Proplog,
While I hesitate to call all of them cults, I do agree that each social group has a set of glasses through which it sees the world. "Cult" to me implies a charismatic leader or organization that controls; many of these belief systems are voluntary. I would call them maps of reality, paradigms, or myths.
When we are awash in our own cultural myths, it is difficult to distinguish them from reality. As Joseph Campbell says: "Myth is other people's religion."
I certainly do not approve of terrorism or coercion by fear in any form. Still, I can't help but notice that the terrorists did hit symbols that hurt--money and military might.

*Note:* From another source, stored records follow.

Glyma.08G362400, Glyma.08G362500, Glyma.08G363000, Glyma.08G363200, Glyma.08G364600, Glyma.08G364900, Glyma.08G365700, Glyma.08G366300, Glyma.08G366400, Glyma.08G366800, Glyma.08G367100, Glyma.09G000700, Glyma.09G000800, Glyma.09G000900, Glyma.09G001200, Glyma.09G001900, Glyma.09G002200, Glyma.09G002800, Glyma.09G002900, Glyma.09G003500, Glyma.09G005100, Glyma.09G006500, Glyma.09G007400, Glyma.09G008000, Glyma.09G008200,
Glyma.09G008500, Glyma.09G008800, Glyma.09G008900, Glyma.09G009200, Glyma.09G009600, Glyma.09G009900, Glyma.09G010200, Glyma.09G011500, Glyma.09G012200, Glyma.09G013000, Glyma.09G013200, Glyma.09G013900, Glyma.09G014200, Glyma.09G014600, Glyma.09G015400, Glyma.09G016100, Glyma.09G016300, Glyma.09G016400, Glyma.09G016700, Glyma.09G017300, Glyma.09G017600, Glyma.09G017700, Glyma.09G018700, Glyma.09G019400, Glyma.09G019900,
Glyma.09G020000, Glyma.09G020300, Glyma.09G020500, Glyma.09G021200, Glyma.09G021300, Glyma.09G023500, Glyma.09G023600, Glyma.09G024500, Glyma.09G026400, Glyma.09G026600, Glyma.09G027000, Glyma.09G027200, Glyma.09G028400, Glyma.09G029100, Glyma.09G029700, Glyma.09G030000, Glyma.09G030300, Glyma.09G031600, Glyma.09G031800, Glyma.09G032100, Glyma.09G032400, Glyma.09G033000, Glyma.09G033100, Glyma.09G033200, Glyma.09G033300,
Glyma.09G033400, Glyma.09G033700, Glyma.09G033800, Glyma.09G034000, Glyma.09G034800, Glyma.09G035500, Glyma.09G036000, Glyma.09G037100, Glyma.09G037600, Glyma.09G037800, Glyma.09G038200, Glyma.09G038300, Glyma.09G039100, Glyma.09G039800, Glyma.09G040000, Glyma.09G040500, Glyma.09G040700, Glyma.09G041300, Glyma.09G041600, Glyma.09G041700, Glyma.09G042000, Glyma.09G042100, Glyma.09G042300, Glyma.09G042900, Glyma.09G043600,
Glyma.09G043700, Glyma.09G044600, Glyma.09G045400, Glyma.09G045900, Glyma.09G046400, Glyma.09G047000, Glyma.09G048600, Glyma.09G048700, Glyma.09G048800, Glyma.09G049300, Glyma.09G049700, Glyma.09G050500, Glyma.09G052500, Glyma.09G054200, Glyma.09G054300, Glyma.09G054800, Glyma.09G056500, Glyma.09G057300, Glyma.09G057500, Glyma.09G057700, Glyma.09G057800, Glyma.09G058000, Glyma.09G059100, Glyma.09G059300, Glyma.09G059800,
Glyma.09G060000, Glyma.09G060700, Glyma.09G062700, Glyma.09G063000, Glyma.09G065000, Glyma.09G065600, Glyma.09G065900, Glyma.09G066500, Glyma.09G066700, Glyma.09G066900, Glyma.09G067200, Glyma.09G068300, Glyma.09G068500, Glyma.09G068600, Glyma.09G068700, Glyma.09G069300, Glyma.09G070000, Glyma.09G070300, Glyma.09G071500, Glyma.09G071700, Glyma.09G073000, Glyma.09G073100, Glyma.09G073300, Glyma.09G073600, Glyma.09G073900,
Glyma.09G074100, Glyma.09G074200, Glyma.09G074300, Glyma.09G074700, Glyma.09G075700, Glyma.09G075800, Glyma.09G076000, Glyma.09G076200, Glyma.09G076400, Glyma.09G076800, Glyma.09G077100, Glyma.09G077700, Glyma.09G078300, Glyma.09G079000, Glyma.09G079500, Glyma.09G081000, Glyma.09G081900, Glyma.09G082100, Glyma.09G082300, Glyma.09G082400, Glyma.09G082800, Glyma.09G082900, Glyma.09G083300, Glyma.09G083600, Glyma.09G085200,
Glyma.09G086100, Glyma.09G087200, Glyma.09G087700, Glyma.09G087800, Glyma.09G088000, Glyma.09G088500, Glyma.09G088800, Glyma.09G088900, Glyma.09G089700, Glyma.09G090100, Glyma.09G091200, Glyma.09G092000, Glyma.09G093500, Glyma.09G093600, Glyma.09G095100, Glyma.09G095700, Glyma.09G095800, Glyma.09G096000, Glyma.09G098000, Glyma.09G101200, Glyma.09G102300, Glyma.09G103300, Glyma.09G103600, Glyma.09G104500, Glyma.09G105200,
Glyma.09G105300, Glyma.09G105800, Glyma.09G107300, Glyma.09G109000, Glyma.09G109300, Glyma.09G110000, Glyma.09G111100, Glyma.09G111200, Glyma.09G113100, Glyma.09G113900, Glyma.09G114600, Glyma.09G114700, Glyma.09G114800, Glyma.09G115800, Glyma.09G117300, Glyma.09G117900, Glyma.09G119100, Glyma.09G119200, Glyma.09G119500, Glyma.09G120200, Glyma.09G122500, Glyma.09G123000, Glyma.09G123800, Glyma.09G123900, Glyma.09G124700,
Glyma.09G124800, Glyma.09G125500, Glyma.09G127000, Glyma.09G127400, Glyma.09G128500, Glyma.09G129200, Glyma.09G130900, Glyma.09G131700, Glyma.09G131900, Glyma.09G132800, Glyma.09G133000, Glyma.09G133500, Glyma.09G134300, Glyma.09G134500, Glyma.09G135500, Glyma.09G136900, Glyma.09G137000, Glyma.09G137500, Glyma.09G138000, Glyma.09G138300, Glyma.09G139300, Glyma.09G139700, Glyma.09G139900, Glyma.09G140100, Glyma.09G140600,
Glyma.09G140900, Glyma.09G141200, Glyma.09G141400, Glyma.09G142500, Glyma.09G142800, Glyma.09G142900, Glyma.09G143200, Glyma.09G143400, Glyma.09G143600, Glyma.09G143900, Glyma.09G144400, Glyma.09G145100, Glyma.09G145200, Glyma.09G147200, Glyma.09G148300, Glyma.09G149000, Glyma.09G149200, Glyma.09G149300, Glyma.09G149400, Glyma.09G149700, Glyma.09G150300, Glyma.09G150500, Glyma.09G152100, Glyma.09G152200, Glyma.09G152300,
Glyma.09G152500, Glyma.09G152600, Glyma.09G153300, Glyma.09G154800, Glyma.09G154900, Glyma.09G155400, Glyma.09G156000, Glyma.09G156300, Glyma.09G156600, Glyma.09G156900, Glyma.09G157700, Glyma.09G158100, Glyma.09G158200, Glyma.09G162400, Glyma.09G162500, Glyma.09G162600, Glyma.09G162700, Glyma.09G162800, Glyma.09G162900, Glyma.09G163000, Glyma.09G164300, Glyma.09G165100, Glyma.09G165700, Glyma.09G166700, Glyma.09G167900,
Glyma.09G168400, Glyma.09G168500, Glyma.09G168700, Glyma.09G169000, Glyma.09G169400, Glyma.09G170500, Glyma.09G171400, Glyma.09G171500, Glyma.09G171600, Glyma.09G172300, Glyma.09G173000, Glyma.09G173200, Glyma.09G173400, Glyma.09G174200, Glyma.09G176600, Glyma.09G176700, Glyma.09G177000, Glyma.09G177300, Glyma.09G177800, Glyma.09G178300, Glyma.09G178500, Glyma.09G178900, Glyma.09G180800, Glyma.09G180900, Glyma.09G181200,
Glyma.09G181400, Glyma.09G181700, Glyma.09G182100, Glyma.09G183100, Glyma.09G183500, Glyma.09G183600, Glyma.09G183900, Glyma.09G185000, Glyma.09G186100, Glyma.09G186400, Glyma.09G187800, Glyma.09G188600, Glyma.09G189300, Glyma.09G189600, Glyma.09G189800, Glyma.09G190200, Glyma.09G190500, Glyma.09G191100, Glyma.09G191300, Glyma.09G192200, Glyma.09G192400, Glyma.09G194200, Glyma.09G194300, Glyma.09G194400, Glyma.09G194900,
Glyma.09G196000, Glyma.09G196300, Glyma.09G196700, Glyma.09G197100, Glyma.09G197300, Glyma.09G197400, Glyma.09G197500, Glyma.09G198000, Glyma.09G198800, Glyma.09G198900, Glyma.09G199000, Glyma.09G199400, Glyma.09G199700, Glyma.09G199900, Glyma.09G200200, Glyma.09G200300, Glyma.09G200500, Glyma.09G200600, Glyma.09G202700, Glyma.09G203200, Glyma.09G203300, Glyma.09G204100, Glyma.09G204500, Glyma.09G204600, Glyma.09G204800,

In The Passionate Life, Sam Keen argues that we have been moving beyond capitalism, which demanded an ethic of postponed gratification, into a myth of consumerism:
The corporate society uses Madison Avenue as its office of propaganda and television as its medium to create icons of eros. The saints of the secular vision--the famous, the beautiful, the powerful, the sexy--promote its view of the good life. Faithful consumers are certain that the longing of the heart will finally be satisfied if they perform the correct devotions--buy the product that has officially been designated this year's "in" style. The implicit promise of the "latest model" is "Consume and be satisfied"--or, in the old language, "Take, eat, this is my body." This corpus, this corporation, serves you the elixir of immortality, or its secular equivalent, the marks of status.
Again, I do not condone the methods of the terrorists, but I have been violently shaken from my political insouciance and am vividly aware that money and power are no substitutes for justice and fairness.